Updated: Mar 1, 2020



Seeing my Design 4 Impact (D4i) students lead a design thinking challenge with educators in NYC was one of the highlights of my career as a social innovation educator. Young people will transform the 21st century, and if we empower them to “teach the teachers” and co-design their educational experience, they can develop the collaborative and creative survival skills they need for a 2050 world and economy that adults could never predict.



On January 30th, a dozen teen social entrepreneurs from the Design 4 Impact (D4i) team ran a workshop for teachers and administrators from the Bronx, Brooklyn, Harlem, and New Jersey. The room was a diverse representation of geographic school districts, racial identity, public, charter, and private schools, and age - as 15-18 year olds ran a professional development session for seasoned Department of Education (DOE) educators.



As a student-led startup, D4i’s mission is to spread design thinking to students and teachers everywhere to transform K-12 education while empowering people to become change makers in their own communities. Design thinking is a process used to generate creative solutions for real world problems. During this workshop, students and teachers worked together as intergenerational teams to tackle real challenges and needs they face in their schools everyday. Through activities involving interviewing, brainstorming, and prototyping, participants designed new products and proposals that were presented for feedback and continuous improvement.

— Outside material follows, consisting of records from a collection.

Iron-sulfur cluster biosynthesis in Acinetobacter apis

Class: Cofactor biosynthesis. Proteins placed by automatic annotation (unreviewed entries).

Member: cysteine desulfurase (EC 2.8.1.7). Genes: iscS (SAMN05444584_0460, A0A217EEC8)
  (sulfur carrier)-H + L-cysteine = (sulfur carrier)-SH + L-alanine [RHEA:43892]
Iron-sulfur cluster biosynthesis in Pandoraea bronchicola

Class: Cofactor biosynthesis. Proteins placed by automatic annotation (unreviewed entries).

Member: cysteine desulfurase (EC 2.8.1.7). Genes: iscS (PBR20603_01749, A0A5E5BPL9), iscS (PBR20603_01567, A0A5E5BTG1)
  (sulfur carrier)-H + L-cysteine = (sulfur carrier)-SH + L-alanine [RHEA:43892]
Iron-sulfur cluster biosynthesis in Chitinophaga varians

Class: Cofactor biosynthesis. Proteins placed by automatic annotation (unreviewed entries).

Member: cysteine desulfurase (EC 2.8.1.7). Genes: iscS (HGH92_09080, A0A847RMZ3)
  (sulfur carrier)-H + L-cysteine = (sulfur carrier)-SH + L-alanine [RHEA:43892]
Organism: Hymenobacter edaphi. Proteins placed by automatic annotation (unreviewed entries).

Member: cysteine desulfurase (EC 2.8.1.7). Genes: iscS (DLM85_20930, A0A328B7W2)
  (sulfur carrier)-H + L-cysteine = (sulfur carrier)-SH + L-alanine [RHEA:43892]

Pathway: iron-sulfur cluster biosynthesis (cofactor biosynthesis) in Hymenobacter edaphi.
Mycolic acid biosynthesis in Allonocardiopsis opalescens

Class: Lipid metabolism. Proteins placed by automatic annotation (unreviewed entries).

Member: enoyl-[acyl-carrier-protein] reductase (NADH) (EC 1.3.1.9). Genes: CLV72_104200 (A0A2T0Q4A3)
  a 2,3-saturated acyl-[ACP] + NAD(+) = a (2E)-enoyl-[ACP] + NADH + H(+) [RHEA:10240]
A KEGG organism pathway
Organism: Glutamicibacter mishrai (Prokaryotes > Bacteria > Actinomycetota > Glutamicibacter)
Only part of this genome's gene assignments is listed here.

Genes:
* NMP99_03855: glycosyl hydrolase-related protein [K01191; EC 3.2.1.24]

The pathway described above: Other glycan degradation - Glutamicibacter mishrai
KEGG pathway gmi00511
Class: Metabolism > Glycan biosynthesis and metabolism
1. Superoxide:superoxide oxidoreductase, EC 1.15.1.1
   2 O2- -> O2 + H2O2  (cytosol)
Subsystem: superoxide radicals degradation

1. D-Glucose-1-phosphate phosphohydrolase, EC 3.1.3.10
   H2O + Glucose-1-phosphate -> Phosphate + D-Glucose + H+  (cytosol)
Subsystem: glucose and glucose-1-phosphate degradation

1. (S)-3-Hydroxy-3-methylglutaryl-CoA acetoacetate-lyase, EC 4.1.3.4
   HMG-CoA <-> Acetyl-CoA + Acetoacetate  (cytosol)
2. Succinyl-CoA:3-oxo-acid CoA-transferase, EC 2.8.3.5
   Succinyl-CoA + Acetoacetate <-> Succinate + Acetoacetyl-CoA  (cytosol)
Subsystem: Synthesis and degradation of ketone bodies

1. GTP 7,8-8,9-dihydrolase, EC 3.5.4.16
   H2O + GTP -> Formate + H+ + 7,8-Dihydroneopterin 3'-triphosphate  (cytosol)
Subsystem: superpathway of chorismate metabolism

1. O-Acetyl-L-homoserine acetate-lyase (adding methanethiol), EC 2.5.1.49, 4.2.99.10
   MTTL + O-Acetyl-L-homoserine -> Acetate + L-Methionine + H+  (cytosol)
Subsystem: S-methyl-5-thio-alpha-D-ribose 1-phosphate degradation II

1. Propanoate:CoA ligase (AMP-forming), EC 6.2.1.17, 6.2.1.1
   ATP + CoA + H+ + Propionate -> PPi + AMP + Propionyl-CoA  (cytosol)
Subsystem: beta-alanine biosynthesis II

1. D-Fructose 6-phosphate:D-glyceraldehyde-3-phosphate glycolaldehyde, EC 2.2.1.1
   D-fructose-6-phosphate + Glyceraldehyde3-phosphate <-> D-Xylulose5-phosphate + D-Erythrose4-phosphate  (cytosol)
2. Sedoheptulose 1,7-bisphosphate D-glyceraldehyde-3-phosphate-lyase, EC 4.1.2.13
   Sedoheptulose 1,7-bisphosphate <-> Glycerone-phosphate + D-Erythrose4-phosphate  (cytosol)
Subsystem: Carbon fixation in photosynthetic organisms

1. 3-Fumarylpyruvate acylhydrolase, EC 3.7.1.5
   H2O + 3-Fumarylpyruvate -> Pyruvate + H+ + Fumarate  (cytosol)
2. 3,4-Dihydroxyphenylethyleneglycol:NAD+ oxidoreductase, EC 1.1.1.1
   NADH + H+ + 3,4-Dihydroxymandelaldehyde -> NAD + 3,4-Dihydroxyphenylethyleneglycol  (cytosol)
Subsystem: Tyrosine metabolism

1. D-Arabinose-5-phosphate ketol-isomerase, EC 5.3.1.13
   D-Arabinose5-phosphate <-> D-Ribulose5-phosphate  (cytosol)
Subsystem: superpathway of (Kdo)2-lipid A biosynthesis

1. UDP galactose:undecaprenyl-phosphate galactose phosphotransferase, EC 2.7.8.6
   UDP-galactose + Undecaprenylphosphate <-> UMP + alpha-D-Galactosyl-diphosphoundecaprenol  (cytosol)
Subsystem: succinoglycan biosynthesis

1. D-Gluconate:NAD+ 5-oxidoreductase, EC 1.1.1.69
   NADH + H+ + 5-Dehydrogluconate -> NAD + GLCN  (cytosol)
2. D-Gluconate:NADP+ 5-oxidoreductase, EC 1.1.1.69
   NADPH + H+ + 5-Dehydrogluconate -> NADP + GLCN  (cytosol)
Subsystem: L-idonate degradation

1. ATP:Sedoheptulose 7-phosphate 1-phosphotransferase, EC 2.7.1.11
   ATP + Sedoheptulose7-phosphate -> ADP + Sedoheptulose 1,7-bisphosphate  (cytosol)
Subsystem: sedoheptulose bisphosphate bypass
Photosystem I in Anaerohalosphaera lusitana ST-NAGAB-D1

Genome GCF_002007645.1 (Planctomycetota); 1 of 17 orthologous groups present.

- Ycf37, Photosystem I assembly protein Ycf37, contains TPR repeats (COG5714): STSP2_RS00830 (WP_146658943.1, 485 aa), STSP2_RS02550 (WP_146659577.1, 464 aa)
Not found in this genome: PsaA (COG5701), PsaB (COG5702), PsaC (COG5703), PsaD (COG5704), PsaE (COG5705), PsaF (COG5706), PsaI (COG5707), PsaJ (COG5708), PsaK (COG5709), PsaL (COG5710), PsaM (COG5711), Ycf4 (COG5712), Ycf3 (COG5713), Ycf33 (COG5715), LHCA5 (COG5743), PsaX (COG5745)
Organism: Pirellula staleyi DSM 6068, genome GCF_000025185.1 (Planctomycetota); 1 of 17 orthologous groups of one pathway present.

- Ycf37, Photosystem I assembly protein Ycf37, contains TPR repeats (COG5714): PSTA_RS12070 (WP_160163499.1, 638 aa), PSTA_RS24520 (WP_160163515.1, 219 aa)
Not found in this genome: PsaA (COG5701), PsaB (COG5702), PsaC (COG5703), PsaD (COG5704), PsaE (COG5705), PsaF (COG5706), PsaI (COG5707), PsaJ (COG5708), PsaK (COG5709), PsaL (COG5710), PsaM (COG5711), Ycf4 (COG5712), Ycf3 (COG5713), Ycf33 (COG5715), LHCA5 (COG5743), PsaX (COG5745)

Pathway or system: Photosystem I.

D4i’s goal is to democratize and scale this model of problem-solving and experiential education across the US’ public school system. This means partnering with teachers, administrators, policymakers and students that want to champion this movement in their own schools. On January 30th, the team of student innovators truly practiced what they preached: testing out their educational toolkits and approach with their primary users - the teachers themselves. They learned more about the challenges of actually implementing design thinking in real public school classrooms, including the pressure to constantly adhere to standards, and the lack of time and bandwidth for DOE teachers.



I learned that our movement for universal access to transformative education has endorsement, and I was humbled and encouraged by the enthusiasm and support of veteran teachers to learn from the next generation, and to innovate upon their craft. I learned that teaching at its best is an intergenerational partnership centered around student talent, voice, and empowerment to craft their own agency, future, and world.


Special thanks to PS 92 for welcoming us into their community and classrooms, and to District-Charter Partnerships (@NYCSchoolsDCP) for making this happen.





Join our Movement


After this successful design challenge, PS 92 in Harlem has invited D4i to run another professional development training with their teachers in June, and iLearn Schools has invited the team into their school in the Bronx to continue spreading design thinking!

Want to join the movement? Check out www.d4inyc.com to watch design tutorials, download teaching tools, and find guides about how to start your own D4i club. Contact info@d4inyc.com to set up an introductory call or to invite the team of student innovators into your classroom, school, or organization. Follow D4i on socials @D4iNyc.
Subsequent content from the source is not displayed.